Minnesota Governor Tim Walz on Monday faced criticism after a judge disputed his administration’s claim that the judge prevented it from cutting off payments to Feeding Our Future, which is the target of a US$250 million federal fraud case.
Forty-nine people have been charged in the alleged scheme to exploit COVID-19 pandemic funding and steal US$250 million from federal programs designed to provide low-income children with nutritious meals.
The newest defendant was scheduled to leave the US for Turkey, but was arrested Monday by the FBI at Chicago’s O’Hare International Airport.
Many of the defendants are accused of creating companies that falsely claimed to be offering food to tens of thousands of children across Minnesota then seeking reimbursement for meals through the US Department of Agriculture’s nutrition programs, which are administered in Minnesota by the state Department of Education (MDE).

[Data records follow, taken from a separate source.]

Pathway: menaquinone biosynthesis
Organism: Bacillus pumilus (strain SAFR-032)

Class: Quinol/quinone metabolism

Member: 2-succinyl-5-enolpyruvyl-6-hydroxy-3-cyclohexene-1-carboxylate synthase, gene menD (BPUM_2718), UniProt A8FGK9, EC 2.2.1.9
  isochorismate + 2-oxoglutarate + H(+) = 5-enolpyruvoyl-6-hydroxy-2-succinyl-cyclohex-3-ene-1-carboxylate + CO2 [RHEA:25593]
  Cofactors: Mg(2+), Mn(2+), thiamine diphosphate
  Evidence for the pathway: by sequence model
Member: 2-succinylbenzoate--CoA ligase, gene menE (BPUM_2715), UniProt A8FGK6, EC 6.2.1.26
  2-succinylbenzoate + ATP + CoA = 2-succinylbenzoyl-CoA + AMP + diphosphate [RHEA:17009]
  Function: Converts 2-succinylbenzoate (OSB) to 2-succinylbenzoyl-CoA (OSB-CoA).
  Evidence for the pathway: by sequence model

Sub-pathway: menaquinol from 1,4-dihydroxy-2-naphthoate
Step 2 of 2: Demethylmenaquinone methyltransferase, gene menG (BPUM_2006), UniProt A8FEK9, EC 2.1.1.163
  a 2-demethylmenaquinol + S-adenosyl-L-methionine = a menaquinol + S-adenosyl-L-homocysteine + H(+) [RHEA:42640]
  Function: Methyltransferase required for the conversion of demethylmenaquinol (DMKH2) to menaquinol (MKH2).
  Evidence for the pathway: by sequence model
Organism: Porphyromonas gingivalis (strain ATCC BAA-308 / W83)

Sub-pathway: 1,4-dihydroxy-2-naphthoate from chorismate
Step 2 of 7: 2-succinyl-5-enolpyruvyl-6-hydroxy-3-cyclohexene-1-carboxylate synthase, gene menD (PG_1524), UniProt Q7MUI9, EC 2.2.1.9
  isochorismate + 2-oxoglutarate + H(+) = 5-enolpyruvoyl-6-hydroxy-2-succinyl-cyclohex-3-ene-1-carboxylate + CO2 [RHEA:25593]
  Cofactors: Mg(2+), Mn(2+), thiamine diphosphate
  Function: Catalyzes the thiamine diphosphate-dependent decarboxylation of 2-oxoglutarate and the subsequent addition of the resulting succinic semialdehyde-thiamine pyrophosphate anion to isochorismate to yield 2-succinyl-5-enolpyruvyl-6-hydroxy-3-cyclohexene-1-carboxylate (SEPHCHC).
  Evidence for the pathway: by sequence model

Pathway: 1,4-dihydroxy-2-naphthoate biosynthesis (quinol/quinone metabolism) in Porphyromonas gingivalis (strain ATCC BAA-308 / W83).
1,4-dihydroxy-2-naphthoate biosynthesis in Shewanella oneidensis (strain ATCC 700550 / JCM 31522 / CIP 106686 / LMG 19005 / NCIMB 14063 / MR-1)

Class: Quinol/quinone metabolism

Sub-pathway: 1,4-dihydroxy-2-naphthoate from chorismate
Step 2 of 7: 2-succinyl-5-enolpyruvyl-6-hydroxy-3-cyclohexene-1-carboxylate synthase, gene menD (SO_4573), UniProt Q8E8T4, EC 2.2.1.9
  isochorismate + 2-oxoglutarate + H(+) = 5-enolpyruvoyl-6-hydroxy-2-succinyl-cyclohex-3-ene-1-carboxylate + CO2 [RHEA:25593]
  Cofactors: Mg(2+), Mn(2+), thiamine diphosphate
  Function: Catalyzes the thiamine diphosphate-dependent decarboxylation of 2-oxoglutarate and the subsequent addition of the resulting succinic semialdehyde-thiamine pyrophosphate anion to isochorismate to yield 2-succinyl-5-enolpyruvyl-6-hydroxy-3-cyclohexene-1-carboxylate (SEPHCHC).
  Evidence for the pathway: by sequence model
Pathway: menaquinone biosynthesis
Organism: Tropheryma whipplei (strain TW08/27) (Whipple's bacillus)

Class: Quinol/quinone metabolism

Sub-pathway: menaquinol from 1,4-dihydroxy-2-naphthoate
Step 2 of 2: Demethylmenaquinone methyltransferase, gene menG (TW063), UniProt P67065, EC 2.1.1.163
  a 2-demethylmenaquinol + S-adenosyl-L-methionine = a menaquinol + S-adenosyl-L-homocysteine + H(+) [RHEA:42640]
  Function: Methyltransferase required for the conversion of demethylmenaquinol (DMKH2) to menaquinol (MKH2).
  Evidence for the pathway: by sequence model
Pathway: menaquinone biosynthesis
Organism: Flavobacterium psychrophilum (strain ATCC 49511 / DSM 21280 / CIP 103535 / JIP02/86)

Class: Quinol/quinone metabolism

Member: 2-succinyl-5-enolpyruvyl-6-hydroxy-3-cyclohexene-1-carboxylate synthase, gene menD (FP1676), UniProt A6H070, EC 2.2.1.9
  isochorismate + 2-oxoglutarate + H(+) = 5-enolpyruvoyl-6-hydroxy-2-succinyl-cyclohex-3-ene-1-carboxylate + CO2 [RHEA:25593]
  Cofactors: Mg(2+), Mn(2+), thiamine diphosphate
  Function: Catalyzes the thiamine diphosphate-dependent decarboxylation of 2-oxoglutarate and the subsequent addition of the resulting succinic semialdehyde-thiamine pyrophosphate anion to isochorismate to yield 2-succinyl-5-enolpyruvyl-6-hydroxy-3-cyclohexene-1-carboxylate (SEPHCHC).
  Evidence for the pathway: by sequence model
Organism: Synechocystis sp. (strain ATCC 27184 / PCC 6803 / Kazusa)

Sub-pathway: 1,4-dihydroxy-2-naphthoate from chorismate
Step 2 of 7: 2-succinyl-5-enolpyruvyl-6-hydroxy-3-cyclohexene-1-carboxylate synthase, gene menD (sll0603), UniProt Q55725, EC 2.2.1.9
  isochorismate + 2-oxoglutarate + H(+) = 5-enolpyruvoyl-6-hydroxy-2-succinyl-cyclohex-3-ene-1-carboxylate + CO2 [RHEA:25593]
  Cofactors: Mg(2+), Mn(2+), thiamine diphosphate
  Evidence for the pathway: by sequence model
Step 4 of 7: o-succinylbenzoate synthase, gene menC (sll0409), UniProt Q55117, EC 4.2.1.113
  (1R,6R)-6-hydroxy-2-succinyl-cyclohexa-2,4-diene-1-carboxylate = 2-succinylbenzoate + H2O [RHEA:10196]
  Cofactors: a divalent metal cation
  Function: Converts 2-succinyl-6-hydroxy-2,4-cyclohexadiene-1-carboxylate (SHCHC) to 2-succinylbenzoate (OSB).
  Evidence for the pathway: by sequence model
Step 7 of 7: 1,4-dihydroxy-2-naphthoyl-CoA hydrolase, gene slr0204, UniProt Q55777, EC 3.1.2.28
  1,4-dihydroxy-2-naphthoyl-CoA + H2O = 1,4-dihydroxy-2-naphthoate + CoA + H(+) [RHEA:26309] PMID:19321747
  Evidence for the pathway: by sequence model

Pathway: 1,4-dihydroxy-2-naphthoate biosynthesis (quinol/quinone metabolism) in Synechocystis sp. (strain ATCC 27184 / PCC 6803 / Kazusa).
Curated chemical-gene interactions, Comparative Toxicogenomics Database
Organism: Xenopus laevis

Interactions in context:
- the compound inhibits the reaction [[6-fluorotestosterone co-treated with Norgestrel] binds to and results in increased activity of AR.L protein] (PMID 33049310)
- the compound binds to and results in increased activity of ESR2.L protein (PMID 33049310)
- the compound binds to and results in increased activity of THRA.L protein (PMID 33049310)

Compound: 1-hydroxypyrene (MeSH C033146)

Prosecutors said that the defendants used the money to buy luxury vehicles, property and jewelry.
The Republican candidates for state governor, attorney general and auditor — Scott Jensen, Jim Schultz and Ryan Wilson — said that Walz and other top Democrats should have done more to stop the alleged fraud before it became what federal prosecutors last week called the largest pandemic-related fraud in the country.
However, the two political parties disagree about how far Ramsey County District Judge John Guthmann went toward compelling the education department to resume the payments to Feeding Our Future.

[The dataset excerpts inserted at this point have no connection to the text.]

Weak evidence from PAR-CLIP, PMID 23446348 (84):
- CHAF1B (chromatin assembly factor 1 subunit B)
- EFCAB11 (EF-hand calcium binding domain 11)
- SRGAP2 (SLIT-ROBO Rho GTPase activating protein 2)
- UGT2B4 (UDP glucuronosyltransferase family 2 member B4)
- TMEM106B (transmembrane protein 106B)
- CFL2 (cofilin 2)
- PLXDC2 (plexin domain containing 2)
- BRI3BP (BRI3 binding protein)
- CNTNAP5 (contactin associated protein family member 5)
- UBN2 (ubinuclein 2)
- XRCC3 (X-ray repair cross complementing 3)
- NELL2 (neural EGFL like 2)
- E2F8 (E2F transcription factor 8)
- CSRNP3 (cysteine and serine rich nuclear protein 3)
- ENTHD1 (ENTH domain containing 1)
- USP25 (ubiquitin specific peptidase 25)
- DOCK7 (dedicator of cytokinesis 7)
- EHD3 (EH domain containing 3)
- POPDC1 (popeye domain cAMP effector 1)
- DUSP7 (dual specificity phosphatase 7)
- SEC23IP (SEC23 interacting protein)
- SLC2A12 (solute carrier family 2 member 12)
- MON1B (MON1 vesicular trafficking associated B)
- CABP4 (calcium binding protein 4)
- PLEKHA6 (pleckstrin homology domain containing A6)
- CALM1 (calmodulin 1)
- PDRG1 (p53 and DNA damage regulated 1)
- GLRX2 (glutaredoxin 2)
- RNF11 (ring finger protein 11)
- CYGB (cytoglobin)
- LHFPL5 (LHFPL tetraspan subfamily member 5)
- NLGN4X (neuroligin 4 X-linked)
- WDR72 (WD repeat domain 72)
- PDE10A (phosphodiesterase 10A)
- CREB3L2 (cAMP responsive element binding protein 3 like 2)
- ACTG1 (actin gamma 1)
- RUNX1T1 (RUNX1 partner transcriptional co-repressor 1)
- SLC35E3 (solute carrier family 35 member E3)
- GRIN2B (glutamate ionotropic receptor NMDA type subunit 2B)
- CDKL1 (cyclin dependent kinase like 1)
- STARD8 (StAR related lipid transfer domain containing 8)
- EPHA5 (EPH receptor A5)
- CALML4 (calmodulin like 4)
- SV2B (synaptic vesicle glycoprotein 2B)
- PHF7 (PHD finger protein 7)
- BRCC3 (BRCA1/BRCA2-containing complex subunit 3)
- CREBRF (CREB3 regulatory factor)
- LSM14A (LSM14A mRNA processing body assembly factor)
- LDLR (low density lipoprotein receptor)
- PCDH10 (protocadherin 10)
- ASB11 (ankyrin repeat and SOCS box containing 11)
- CLEC2D (C-type lectin domain family 2 member D)
- AMD1 (adenosylmethionine decarboxylase 1)
- PAPSS2 (3'-phosphoadenosine 5'-phosphosulfate synthase 2)
- SF3B3 (splicing factor 3b subunit 3)
- NLGN3 (neuroligin 3)
- GTF2H1 (general transcription factor IIH subunit 1)
- CYP4F11 (cytochrome P450 family 4 subfamily F member 11)
- NEXMIF (neurite extension and migration factor)
- BTBD19 (BTB domain containing 19)
- TRIM2 (tripartite motif containing 2)
- THSD7A (thrombospondin type 1 domain containing 7A)
- SOX5 (SRY-box transcription factor 5)
- MIPOL1 (mirror-image polydactyly 1)
- STN1 (STN1 subunit of CST complex)
- PURA (purine rich element binding protein A)
- CEP104 (centrosomal protein 104)
- KCNK12 (potassium two pore domain channel subfamily K member 12)
- GHITM (growth hormone inducible transmembrane protein)
- CRKL (CRK like proto-oncogene, adaptor protein)
- IL6ST (interleukin 6 cytokine family signal transducer)
- AKAP12 (A-kinase anchoring protein 12)
- KCNJ3 (potassium inwardly rectifying channel subfamily J member 3)
- ABHD13 (abhydrolase domain containing 13)
- DBT (dihydrolipoamide branched chain transacylase E2)
- ABHD18 (abhydrolase domain containing 18)
- PALM2AKAP2 (PALM2 and AKAP2 fusion)
- NT5DC1 (5'-nucleotidase domain containing 1)
- DOK6 (docking protein 6)
- ETV6 (ETS variant transcription factor 6)
- MAN1A2 (mannosidase alpha class 1A member 2)
- KAT6A (lysine acetyltransferase 6A)
- MAP7D1 (MAP7 domain containing 1)
- RBBP9 (RB binding protein 9, serine hydrolase)
- [Tretinoin co-treated with Arsenic Trioxide] results in increased expression of LSP1 mRNA (PMID 15894607)
- LSR protein results in decreased susceptibility to Arsenic Trioxide (PMID 20707922)
- [Arsenic Trioxide co-treated with Curcumin] results in increased expression of LTA protein (PMID 27430728)
- LTA4H protein results in decreased susceptibility to Arsenic Trioxide (PMID 20707922)
- [sanguinarine co-treated with Arsenic Trioxide] results in increased expression of LTB mRNA (PMID 24345465)
- Arsenic Trioxide inhibits the reaction [Tretinoin results in increased expression of LY6E protein] (PMID 11133770)
- [Tretinoin co-treated with Arsenic Trioxide] results in increased expression of LY6E mRNA (PMID 15894607)
- [Arsenic Trioxide co-treated with Bortezomib] results in increased expression of LY96 mRNA (PMID 25913414)
- Arsenic Trioxide inhibits the reaction [4-aminophenylarsenoxide binds to LYPLA2 protein] (PMID 26598702)
- LZTFL1 protein results in increased susceptibility to Arsenic Trioxide (PMID 20707922)
- fexofenadine inhibits the reaction [Arsenic Trioxide results in increased expression of MALAT1] (PMID 40041754)
- Resveratrol inhibits the reaction [Arsenic Trioxide results in increased expression of MALAT1] (PMID 40041754)
- tanshinone inhibits the reaction [Arsenic Trioxide results in increased expression of MALAT1] (PMID 40041754)
- MALL protein results in decreased susceptibility to Arsenic Trioxide (PMID 20707922)
- 3-methyladenine inhibits the reaction [Arsenic Trioxide results in increased cleavage of MAP1LC3B protein] (PMID 30677399)
- Acetylcysteine inhibits the reaction [Arsenic Trioxide results in increased expression of MAP1LC3B mRNA] (PMID 29307831)
- Arsenic Trioxide inhibits the reaction [TRIM44 protein results in increased lipidation of MAP1LC3B protein] (PMID 39152142)
- Arsenic Trioxide promotes the reaction [bafilomycin A results in increased expression of MAP1LC3B protein modified form] (PMID 28978663)
- Arsenic Trioxide results in increased metabolism of and affects the localization of MAP1LC3B protein (PMID 29743969)
- Chloroquine promotes the reaction [Arsenic Trioxide results in increased expression of MAP1LC3B protein] (PMID 30237538, 30338810)
- MK-886 inhibits the reaction [Arsenic Trioxide results in increased cleavage of MAP1LC3B protein] (PMID 30677399)
- Taurine inhibits the reaction [Arsenic Trioxide results in increased cleavage of MAP1LC3B protein] (PMID 30677399)
- Taurine inhibits the reaction [Arsenic Trioxide results in increased expression of MAP1LC3B protein] (PMID 30237538)
- TFEB protein affects the reaction [Arsenic Trioxide results in increased expression of MAP1LC3B mRNA] (PMID 29307831)
- TP73 protein affects the reaction [Arsenic Trioxide promotes the reaction [bafilomycin A results in increased expression of MAP1LC3B protein modified form]] (PMID 28978663)
- 2-(2-amino-3-methoxyphenyl)-4H-1-benzopyran-4-one inhibits the reaction [Arsenic Trioxide promotes the reaction [Tretinoin results in increased phosphorylation of and results in increased activity of MAP2K1 protein]] (PMID 20615082)
- Arsenic Trioxide promotes the reaction [Tretinoin results in increased phosphorylation of and results in increased activity of MAP2K1 protein] (PMID 20615082)
- Arsenic Trioxide results in increased phosphorylation of and results in increased activity of MAP2K1 protein (PMID 20615082)
- 2-(2-amino-3-methoxyphenyl)-4H-1-benzopyran-4-one inhibits the reaction [Arsenic Trioxide promotes the reaction [Tretinoin results in increased phosphorylation of and results in increased activity of MAP2K2 protein]] (PMID 20615082)
- 2-(2-amino-3-methoxyphenyl)-4H-1-benzopyran-4-one inhibits the reaction [Arsenic Trioxide results in increased phosphorylation of and results in increased activity of MAP2K2 protein] (PMID 20615082)
- Arsenic Trioxide inhibits the reaction [4-aminophenylarsenoxide binds to MAP2K2 protein] (PMID 26598702)
- Arsenic Trioxide promotes the reaction [Tretinoin results in increased phosphorylation of and results in increased activity of MAP2K2 protein] (PMID 20615082)
- Arsenic Trioxide results in increased phosphorylation of and results in increased activity of MAP2K2 protein (PMID 20615082)
- 2-(2-amino-3-methoxyphenyl)-4H-1-benzopyran-4-one inhibits the reaction [Arsenic Trioxide results in increased phosphorylation of and results in increased activity of MAP2K3 protein] (PMID 20615082)
- Arsenic Trioxide results in increased phosphorylation of and results in increased activity of MAP2K3 protein (PMID 16818652)
- MAP2K4 gene mutant form inhibits the reaction [Arsenic Trioxide results in increased activity of MAPK8 protein] (PMID 14701702)
- MAP2K4 protein results in increased susceptibility to Arsenic Trioxide (PMID 14701702)
- MAP2K4 results in increased susceptibility to Arsenic Trioxide (PMID 18633430)
- Arsenic Trioxide results in increased phosphorylation of and results in increased activity of MAP2K6 protein (PMID 16818652)
- 2-(2-amino-3-methoxyphenyl)-4H-1-benzopyran-4-one inhibits the reaction [[Arsenic Trioxide co-treated with Tetradecanoylphorbol Acetate] results in increased phosphorylation of and results in increased activity of MAPK1 protein] (PMID 14610070)
- 2-(2-amino-3-methoxyphenyl)-4H-1-benzopyran-4-one inhibits the reaction [Arsenic Trioxide results in increased phosphorylation of and results in increased activity of MAPK1 protein] (PMID 20615082)
- 2-(2-amino-3-methoxyphenyl)-4H-1-benzopyran-4-one inhibits the reaction [Arsenic Trioxide results in increased phosphorylation of MAPK1 protein] (PMID 16283431, 16328441)
- 4-((3-bromophenyl)amino)-6,7-dimethoxyquinazoline inhibits the reaction [Arsenic Trioxide results in increased phosphorylation of MAPK1 protein] (PMID 16283431)
- 4-amino-5-(4-methylphenyl)-7-(tert-butyl)pyrazolo(3,4-d)pyrimidine inhibits the reaction [Arsenic Trioxide results in increased phosphorylation of and results in increased activity of MAPK1 protein] (PMID 15961274)
- 4-amino-5-(4-methylphenyl)-7-(tert-butyl)pyrazolo(3,4-d)pyrimidine inhibits the reaction [Arsenic Trioxide results in increased phosphorylation of MAPK1 protein] (PMID 22532027)
- [acetyl-11-ketoboswellic acid co-treated with Arsenic Trioxide] results in decreased phosphorylation of MAPK1 protein (PMID 21078271)
- Acetylcysteine inhibits the reaction [Arsenic Trioxide results in increased phosphorylation of MAPK1 protein] (PMID 32305283, 32683294)
- [Arsenic Trioxide co-treated with 6,7-dimethoxy-3-phenylquinoxaline] results in decreased activity of MAPK1 protein (PMID 17050201)
- [Arsenic Trioxide co-treated with phytosphingosine] results in decreased phosphorylation of MAPK1 protein (PMID 17237268)
- [Arsenic Trioxide co-treated with Tetradecanoylphorbol Acetate] results in increased phosphorylation of and results in increased activity of MAPK1 protein (PMID 14610070)
- Arsenic Trioxide inhibits the reaction [Deoxyglucose results in increased phosphorylation of and results in increased activity of MAPK1 protein] (PMID 23041229)
- Arsenic Trioxide inhibits the reaction [Indomethacin results in decreased phosphorylation of MAPK1 protein] (PMID 24312908)
- Arsenic Trioxide inhibits the reaction [lonidamine results in increased phosphorylation of MAPK1 protein] (PMID 21889928)
- Arsenic Trioxide inhibits the reaction [Sirolimus results in increased phosphorylation of MAPK1 protein] (PMID 24392034, 25758096)
- Arsenic Trioxide inhibits the reaction [temsirolimus results in increased phosphorylation of MAPK1 protein] (PMID 24392034)
- Arsenic Trioxide inhibits the reaction [Tetradecanoylphorbol Acetate results in increased phosphorylation of MAPK1 protein] (PMID 23253724)
- Arsenic Trioxide inhibits the reaction [TNF protein results in increased phosphorylation of MAPK1 protein] (PMID 23253724)
- Arsenic Trioxide inhibits the reaction [Tunicamycin results in decreased phosphorylation of MAPK1 protein] (PMID 36509116)
- Arsenic Trioxide inhibits the reaction [VEGFA protein results in increased phosphorylation of MAPK1 protein] (PMID 15723287)
- Arsenic Trioxide promotes the reaction [Curcumin results in increased phosphorylation of and results in increased activity of MAPK1 protein] (PMID 20605902)
- Arsenic Trioxide promotes the reaction [Sulindac results in increased phosphorylation of MAPK1 protein] (PMID 18636201)
- Arsenic Trioxide promotes the reaction [Tretinoin results in increased phosphorylation of and results in increased activity of MAPK1 protein] (PMID 20615082)
- Arsenic Trioxide results in increased phosphorylation of and results in increased activity of MAPK1 protein (PMID 15961274, 16328441, 16445569)
- bisindolylmaleimide I inhibits the reaction [[Arsenic Trioxide co-treated with Tetradecanoylphorbol Acetate] results in increased phosphorylation of and results in increased activity of MAPK1 protein] (PMID 14610070)
- Indomethacin inhibits the reaction [Arsenic Trioxide results in decreased phosphorylation of MAPK1 protein] (PMID 24312908)
- KIRA6 inhibits the reaction [Arsenic Trioxide results in increased phosphorylation of MAPK1 protein] (PMID 34560123)
- MAPK8 mutant form inhibits the reaction [Arsenic Trioxide results in increased phosphorylation of MAPK1 protein] (PMID 20799280)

A court statement issued on Friday said that Guthmann “never issued an order” for the state administration to resume payments, but the department produced a hearing transcript showing that he threatened to hold one attorney in contempt if the state failed to restore the flow of funds.
Jensen called for an independent investigation to report back before he and Walz hold their next debate on Oct. 18.
“What did Governor Walz know? When did he learn what he knew? When did he decide to use a district court judge as a scapegoat for his administration and the Department of Education?” Jensen asked at a news conference. “Who is he trying to protect?”
The Walz administration denied the allegations.
“MDE blew the whistle on this fraud scheme. They detected it early and worked diligently to stop it,” the governor’s office said in a statement. “MDE repeatedly urged the federal government to investigate and they partnered with the FBI to ensure accountability — even as they fought Feeding Our Future’s sham lawsuit in court.”
Walz on Thursday said that the education department’s hands were tied by a court order for it to resume the food program payments, despite the concerns the state had raised.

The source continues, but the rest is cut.